Начальник только хмыкнул:
– Обязательно скажу. А пока давай знакомиться. Тебя в Страсбурге знают как Жоржа Бомона. Ну а я Давид Лучани, сержант-майор[12] жандармерии.
Затем начался протокольный опрос: когда и где родился, кто родители, семейное положение. На большинство вопросов Жорж не знал ответов, а по поводу фамилии и службы в армии сослался на мнение преподобного Бруно.
– Откуда ты только взялся, Pinzutu[13]? – в сердцах произнес Лучани. – В опросном листе сплошь «не знаю» и «не помню»! Scimarellu[14]!
– Me ne impippu[15]! – неожиданно для себя ответил Бомон.
– Piombu! Di quale s?[16]? – воскликнул Лучани, приподнявшись со стула.
Жорж только пожал плечами в ответ.
– Может ты еще поешь Paghjelle[17]? – успокаиваясь и усаживаясь обратно на стул произнес жандарм.
– Слов не помню, – честно ответил Жорж.
В этот раз пауза затянулась, а затем Лучани поинтересовался:
– Pigli? a machja[18]? – получив в ответ еще одно пожатие плечами.
Жандарм забарабанил пальцами по столу.
– А твой преподобный Браун не мог ничего напутать? Может не Бомон, а, например, Бонелли?
– Не француз, а итальянец? – сразу уловил смысл Жорж. – Зачем я тогда шел на север? Как оказался в Бадене?
– Твой французский как у природного француза. Но и на корсиканском говоришь, будто родился на острове.
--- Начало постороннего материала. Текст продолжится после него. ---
Reaction sequence 5:
(1) GMP => Guanosine. GMP + H2O <=> Guanosine + Orthophosphate (R01227, EC 3.1.3.5). Catalysed by 5'/3'-nucleotidase: surE (H9W90_00525).
(2) Guanosine <=> Guanine. Guanosine + Orthophosphate <=> Guanine + alpha-D-Ribose 1-phosphate (R02147, EC 2.4.2.1). Catalysed by purine-nucleoside phosphorylase: H9W90_00040.
(3) Guanine => Xanthine. Guanine + H2O <=> Xanthine + Ammonia (R01676, EC 3.5.4.3). Catalysed by guanine deaminase: H9W90_02995.
(4) Xanthine => Urate. Reaction R02103 or R02107. No gene of this genome is placed on this step.

Further reactions:
* IMP => Inosine. IMP + H2O <=> Inosine + Orthophosphate (R01126, EC 3.1.3.5). Catalysed by 5'/3'-nucleotidase: surE.
* AMP => Adenosine. AMP + H2O <=> Adenosine + Orthophosphate (R00183, EC 3.1.3.5). Catalysed by 5'/3'-nucleotidase: surE.
* Inosine <=> Hypoxanthine. Inosine + Orthophosphate <=> Hypoxanthine + alpha-D-Ribose 1-phosphate (R01863, EC 2.4.2.1). Catalysed by purine-nucleoside phosphorylase: H9W90_00040.
* D-Ribose 5-phosphate => 5-Phospho-alpha-D-ribose 1-diphosphate. ATP + D-Ribose 5-phosphate <=> AMP + 5-Phospho-alpha-D-ribose 1-diphosphate (R01049, EC 2.7.6.1). Catalysed by ribose-phosphate pyrophosphokinase: H9W90_11880.
* Adenine => Hypoxanthine. Adenine + H2O <=> Hypoxanthine + Ammonia (R01244, EC 3.5.4.2). Catalysed by adenine deaminase: ade (H9W90_00475).
* Adenine <=> Deoxyadenosine. Deoxyadenosine + Orthophosphate <=> Adenine + 2-Deoxy-D-ribose 1-phosphate (R02557, EC 2.4.2.1). Catalysed by purine-nucleoside phosphorylase: H9W90_00040.
* Deoxyadenosine => dAMP. ATP + Deoxyadenosine <=> ADP + dAMP (R02089, EC 2.7.1.76). Catalysed by deoxyadenosine/deoxycytidine kinase: H9W90_00115.
* dAMP <=> dADP. ATP + dAMP <=> ADP + dADP (R01547, EC 2.7.4.3). Catalysed by adenylate kinase: H9W90_09120.
* dAMP <=> Deoxyadenosine. dAMP + H2O <=> Deoxyadenosine + Orthophosphate (R02088, EC 3.1.3.5). Catalysed by 5'/3'-nucleotidase: surE.
* Deoxyinosine <=> Hypoxanthine. Deoxyinosine + Orthophosphate <=> Hypoxanthine + 2-Deoxy-D-ribose 1-phosphate (R02748, EC 2.4.2.1). Catalysed by purine-nucleoside phosphorylase: H9W90_00040.
* Adenosine <=> Adenine. Adenosine + Orthophosphate <=> Adenine + alpha-D-Ribose 1-phosphate (R01561, EC 2.4.2.1). Catalysed by purine-nucleoside phosphorylase: H9W90_00040.
* Xanthosine 5'-phosphate => Xanthosine. Xanthosine 5'-phosphate + H2O <=> Xanthosine + Orthophosphate (R02719, EC 3.1.3.5). Catalysed by 5'/3'-nucleotidase: surE.
* Xanthosine <=> Xanthine. Xanthosine + Orthophosphate <=> Xanthine + alpha-D-Ribose 1-phosphate (R02297, EC 2.4.2.1). Catalysed by purine-nucleoside phosphorylase: H9W90_00040.
* dGTP => dGMP. dGTP + H2O <=> dGMP + Diphosphate (R01855, EC 3.6.1.-). Catalysed by XTP/dITP diphosphohydrolase: H9W90_05765.
* dGMP <=> Deoxyguanosine. dGMP + H2O <=> Deoxyguanosine + Orthophosphate (R01968, EC 3.1.3.5). Catalysed by 5'/3'-nucleotidase: surE.
* dGMP <=> dGDP. ATP + dGMP <=> ADP + dGDP (R02090, EC 2.7.4.8). Catalysed by guanylate kinase: gmk.
* N6-Succino-2-amino-2'-deoxyadenylate => dZMP. N6-Succino-2-amino-2'-deoxyadenylate <=> dZMP + Fumarate (R12851, EC 4.3.2.2). Catalysed by adenylosuccinate lyase: purB.
* dZMP => dZDP. dZMP + ATP <=> dZDP + ADP (R12852, EC 2.7.4.8). Catalysed by guanylate kinase: gmk.
* dZDP => dZTP. dZDP + ATP <=> dZTP + ADP (R12853, EC 2.7.4.6). Catalysed by nucleoside-diphosphate kinase: H9W90_03470.
* Deoxyguanosine <=> Guanine. Deoxyguanosine + Orthophosphate <=> Guanine + 2-Deoxy-D-ribose 1-phosphate (R01969, EC 2.4.2.1). Catalysed by purine-nucleoside phosphorylase: H9W90_00040.
* dGTP => Deoxyguanosine. dGTP + H2O <=> Deoxyguanosine + Triphosphate (R01856, EC 3.1.5.1). Catalysed by dGTPase: H9W90_14480.
* GTP => Guanosine 3'-diphosphate 5'-triphosphate. ATP + GTP <=> AMP + Guanosine 3'-diphosphate 5'-triphosphate (R00429, EC 2.7.6.5). Catalysed by GTP diphosphokinase / guanosine-3',5'-bis(diphosphate) 3'-diphosphatase: H9W90_04790.
* Guanosine 3'-diphosphate 5'-triphosphate <=> Guanosine 3',5'-bis(diphosphate). Guanosine 3'-diphosphate 5'-triphosphate + H2O <=> Guanosine 3',5'-bis(diphosphate) + Orthophosphate (R03409, EC 3.6.1.11, 3.6.1.40). Catalysed by exopolyphosphatase / guanosine-5'-triphosphate,3'-diphosphate pyrophosphatase: H9W90_07710, H9W90_11940.
* Guanosine 3',5'-bis(diphosphate) <=> GDP. Guanosine 3',5'-bis(diphosphate) + H2O <=> GDP + Diphosphate (R00336, EC 3.1.7.2). Catalysed by GTP diphosphokinase / guanosine-3',5'-bis(diphosphate) 3'-diphosphatase: H9W90_04790.
* IDP <=> ITP. ATP + IDP <=> ADP + ITP (R00722, EC 2.7.4.6). Catalysed by nucleoside-diphosphate kinase: H9W90_03470.
* ITP => IMP. ITP + H2O <=> IMP + Diphosphate (R00720, EC 3.6.1.66). Catalysed by XTP/dITP diphosphohydrolase: H9W90_05765.
* alpha-D-Ribose 1-phosphate <=> D-Ribose 5-phosphate (R01057, EC 5.4.2.2). Catalysed by phosphoglucomutase: H9W90_02790.
* XTP => Xanthosine 5'-phosphate. XTP + H2O <=> Xanthosine 5'-phosphate + Diphosphate (R02720, EC 3.6.1.66). Catalysed by XTP/dITP diphosphohydrolase: H9W90_05765.
* dIDP <=> dITP. ATP + dIDP <=> ADP + dITP (R03530, EC 2.7.4.6). Catalysed by nucleoside-diphosphate kinase: H9W90_03470.
* dITP => 2'-Deoxyinosine 5'-phosphate. dITP + H2O <=> 2'-Deoxyinosine 5'-phosphate + Diphosphate (R03531, EC 3.6.1.66). Catalysed by XTP/dITP diphosphohydrolase: H9W90_05765.
* 3'-AMP => Adenosine. 3'-AMP + H2O <=> Adenosine + Orthophosphate (R01562, EC 3.1.3.6). Catalysed by 5'/3'-nucleotidase: surE.
* Guanosine 3'-phosphate => Guanosine. Guanosine 3'-phosphate + H2O <=> Guanosine + Orthophosphate (R02148, EC 3.1.3.6). Catalysed by 5'/3'-nucleotidase: surE.
* Sulfate => Adenylyl sulfate. ATP + Sulfate <=> Diphosphate + Adenylyl sulfate (R00529, EC 2.7.7.4). Catalysed by sulfate adenylyltransferase subunit 1: H9W90_09680; sulfate adenylyltransferase subunit 2: cysD (H9W90_09685).

The pathway described above: Purine metabolism - Polaribacter pectinis
KEGG pathway ppec00230
Class: Metabolism > Nucleotide metabolism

Задал ты задачку.
– Отец Бруно считал, что я француз. И выяснить кто я, смогу во Франции.
– А он знал, что у тебя речь, как у корсиканского горца? Pinzutu, в лучшем случае, говорят как генуэзцы с Кальви. Но у меня появилась мысль проверить, действительно ли ты солдат. Пойдем за мной.
По пути велел некоему капралу Тома вынести во двор оружие: штатный карабин и нарезной мушкет Минье, конфискованный недавно у одного фермера, спьяну затеявшего стрельбу по соседям.
– Ну-ка, покажи, что ты умеешь, – жандарм протянул Жоржу старый потертый мушкет.
12
Во французской армии имеется унтер-офицерское звание «майор», соответствующее старшине или старшему прапорщику. Чтобы не путать сходством со штаб-офицерским званием «майор», далее будет употребляться чин «сержант-майор».
15
Me ne impippu! (корс.) – «Мне все равно». В данном контексте соответствует «хоть горшком назови».
18
Piglia a machja? – Ушел в маки? В смысле: «находишься в подполье»? Маки – в данном случае не цветок, а непроходимые заросли на склонах гор, убежище всех, кто не ладит с законом.